Regular services now run between Bridgend and Barry and then along existing track into Cardiff.

The final work was completed in the summer to allow 18 miles of the Vale of Glamorgan line to reopen to passenger trains.

Arriva Trains Wales now serve two reopened stations -– Rhoose, for Cardiff International Airport, and Llantwit Major.

The Welsh Assembly supported the £17million project and the line was officially opened by Transport Minister Andrew Davies.

A shuttle bus runs to the terminal, seven minutes away from Rhoose Cardiff International Airport station.

Freight trains continued to travel to Aberthaw power station and Ford’s motor plant near Bridgend after regular passenger services were withdrawn in 1964.

The line was also used for diversions when there was work on the Great Western main line, west of Cardiff.

The reopening work included some new track and extra signalling to increase capacity.
Extra safety measures were implemented at the pedestrian crossings, and at Bridgend a bay platform was reinstated.

“The Ford train operates at night so most of the work was done during the day,” said Network Rail manager Dave White.

At the reopening, Mr Davies said it was “a historic day for transport in Wales. The restoration of passenger services to the Vale of Glamorgan after 40 years represents a major milestone in the delivery of an efficient and integrated transport infrastructure for Wales.”

He added that the airport terminal was on the wrong side of the airport for the railway station.

“To change that would be huge expense but obviously we will be working with the airport to improve services,” he said.

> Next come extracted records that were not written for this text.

A lipid-related gene of Mus musculus (LIPID MAPS Proteome Database).

EC Number: 3.1.3.4
Summary: The protein encoded by this gene is a lipid phosphate phosphohydrolase. It is an integral membrane protein that catalyzes the conversion of phosphatidic acid to diacylglycerol and inorganic phosphate. The transcript is expressed at high levels in lung, liver, and kidney and at low levels in brain and heart. Null mutant mice are viable and fertile and display no overt phenotypic defects. Alternative splicing results in multiple transcript variants. [provided by RefSeq, Oct 2014]
Catalytic Activity: A 1,2-diacylglycerol 3-phosphate + H(2)O = a 1,2-diacyl-sn-glycerol + phosphate.
Function: Catalyzes the conversion of phosphatidic acid (PA) to diacylglycerol (DG). In addition it hydrolyzes lysophosphatidic acid (LPA), ceramide-1-phosphate (C-1-P) and sphingosine-1- phosphate (S-1-P) (By similarity). {ECO:0000250}.
Similarity: Belongs to the PA-phosphatase related phosphoesterase family. {ECO:0000305}.
Subcellular Location: Membrane; Multi-pass membrane protein.
Subunit: Homodimer. {ECO:0000250}.
Tissue Specificity: Expressed at high levels in lung, liver and kidney; at low levels in heart and brain, and was not detected in skeletal muscle.
KEGG pathways: Fat digestion and absorption; Fc gamma R-mediated phagocytosis; Sphingolipid metabolism
GO function: phosphatidate phosphatase activity (ISS)
GO process: dephosphorylation (ISS)
GO component: integral component of membrane (IEA)
Domains: Lipid phosphate phosphohydrolase 2; Phosphatidic acid phosphatase type 2/haloperoxidase

Name of this entry: Ppap2c, phosphatidic acid phosphatase type 2C (Mus musculus).
Enzyme: DUSP3
Organism: Homo sapiens
Modification: phosphorylation
Protein name: Dual specificity protein phosphatase 3

Substrates and sites (the sources may list a subunit or partner of the modifying enzyme):
EGFR: Tyr1016 [SIGNOR; PMID 21262974]
ERBB2: Tyr877 [SIGNOR; PMID 21262974]; Tyr1221 [SIGNOR; PMID 21262974]
MAPK1: Tyr187 [Reactome, SIGNOR; PMID 10224087]
MAPK3: Tyr204 [Reactome, SIGNOR; PMID 10224087, 12840032]
EC 3.5.1.5: urease (BRENDA) (part 3 of 10)
Reaction: Urea + H2O = CO2 + 2 NH3
IC50 in Canavalia ensiformis: 0.000003 mM for N-(4-methyl-2-nitrophenyl)phosphoric triamide [Font 2008]; 0.000005 mM for N-(6-ethoxy-1,3-benzothiazol-2-yl)phosphoric triamide [Font 2008]; 0.000005 mM for N-(6-fluoro-1,3-benzothiazol-2-yl)phosphoric triamide [Font 2008]; 0.00001 mM for N-(4-methoxy-1,3-benzothiazol-2-yl)phosphoric triamide [Font 2008]; 0.00001 mM for N-(4-methyl-1,3-benzothiazol-2-yl)phosphoric triamide [Font 2008]; 0.000014 mM for N-(2-phenylethyl)phosphoric triamide [Font 2008]; 0.000016 mM for 4-(benzyloxy)phenyl diamidophosphate [Font 2008]; 0.00002 mM for N-(2-methoxy-4-nitrophenyl)phosphoric triamide [Font 2008]; 0.00002 mM for N-[2-(difluoromethoxy)phenyl]phosphoric triamide [Font 2008]; 0.000025 mM for 3,5-dimethylphenyl diamidophosphate [Font 2008]; 0.000048 mM for N-[2-(4-fluorophenyl)ethyl]phosphoric triamide [Font 2008]; 0.000063 mM for 4-nitrophenyl diamidophosphate [Font 2008]; 0.00007 mM for N-(3-nitropyridin-2-yl)phosphoric triamide [Font 2008]; 0.0001 mM for N-n-butylthiophosphorictriamide [Font 2008]; 0.0003 mM for N-(4-nitrophenyl)phosphoric triamide [Font 2008]; 0.00053 mM for N-naphthalen-1-ylphosphoric triamide [Font 2008]; 0.00071 mM for N-(3-morpholin-2-ylpropyl)phosphoric triamide [Font 2008]; 0.00256 mM for N-adamant-1-ylphosphoric triamide [Font 2008]; 0.00296 mM for N-1,3-benzothiazol-2-ylphosphorothioic triamide [Font 2008]; 0.003 mM for N-(2-nitrophenyl)phosphoric triamide [Font 2008]; 0.0035 mM for N-[4-(benzyloxy)phenyl]phosphoric triamide [Font 2008]; 0.00363 mM for N-phenylphosphoric triamide [Font 2008]; 0.00557 mM for N-(3-methoxyphenyl)phosphoric triamide [Font 2008]; 0.01298 mM for N-(4-phenoxyphenyl)phosphoric triamide [Font 2008]; 0.01386 mM for N-(2-phenylethyl)phosphorothioic triamide [Font 2008]; 0.01654 mM for O-[4-(benzyloxy)phenyl] diamidothiophosphate [Font 2008]; 0.04255 mM for N-(3-methylpyridin-2-yl)phosphorothioic triamide [Font 2008]; 0.04425 mM for N-(4-cyclohexylphenyl)phosphoric triamide [Font 2008]; 0.075 mM for N-[2-(trifluoromethoxy)phenyl]phosphoric triamide [Font 2008]; 0.002-0.003 mM for Cu2+ [Krajewska 2008]; 0.002-0.003 mM for Hg2+ [Krajewska 2008]; 0.002-0.003 mM for Ag+ [Krajewska 2008]; 0.002-0.003 mM for (Hg2)2+ [Krajewska 2008]; 0.01907 mM for 2-[2-(1,3-benzodioxol-5-yl)-2,3-dihydro-1,5-benzothiazepin-4-yl]phenol [Ansari 2009]; 0.0211 mM for Thiourea [Ansari 2009]; 0.02465 mM for 2-(4-methylphenyl)-4-phenyl-2,3-dihydro-1,5-benzothiazepine [Ansari 2009]; 0.02631 mM for 2,4-diphenyl-2,3-dihydro-1,5-benzothiazepine [Ansari 2009]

Clive Williams, the director of the Rail Passengers Committee Wales, said he was delighted at the service. “The committee has always been an advocate for integrated transport, and the provision of a bus link between Rhoose station and the airport terminal is a major step towards achieving that integration,” he said.

Graeme Bunker, managing director of Arriva Trains Wales, said the line was great news for the local community and for people travelling to the airport.

Councillor Tom Williams, chair of the South East Wales Transport Alliance (Sewta), said it was “a good start” on improvements which could offer practical alternatives to the car.

To mark the reopening, Railfuture staged its rail reopenings conference in Barry on Saturday 2 July 2005.

The Rail Reopenings Conference was sponsored by Angel Trains, Arriva Trains Wales, First Group and Cardiff International Airport.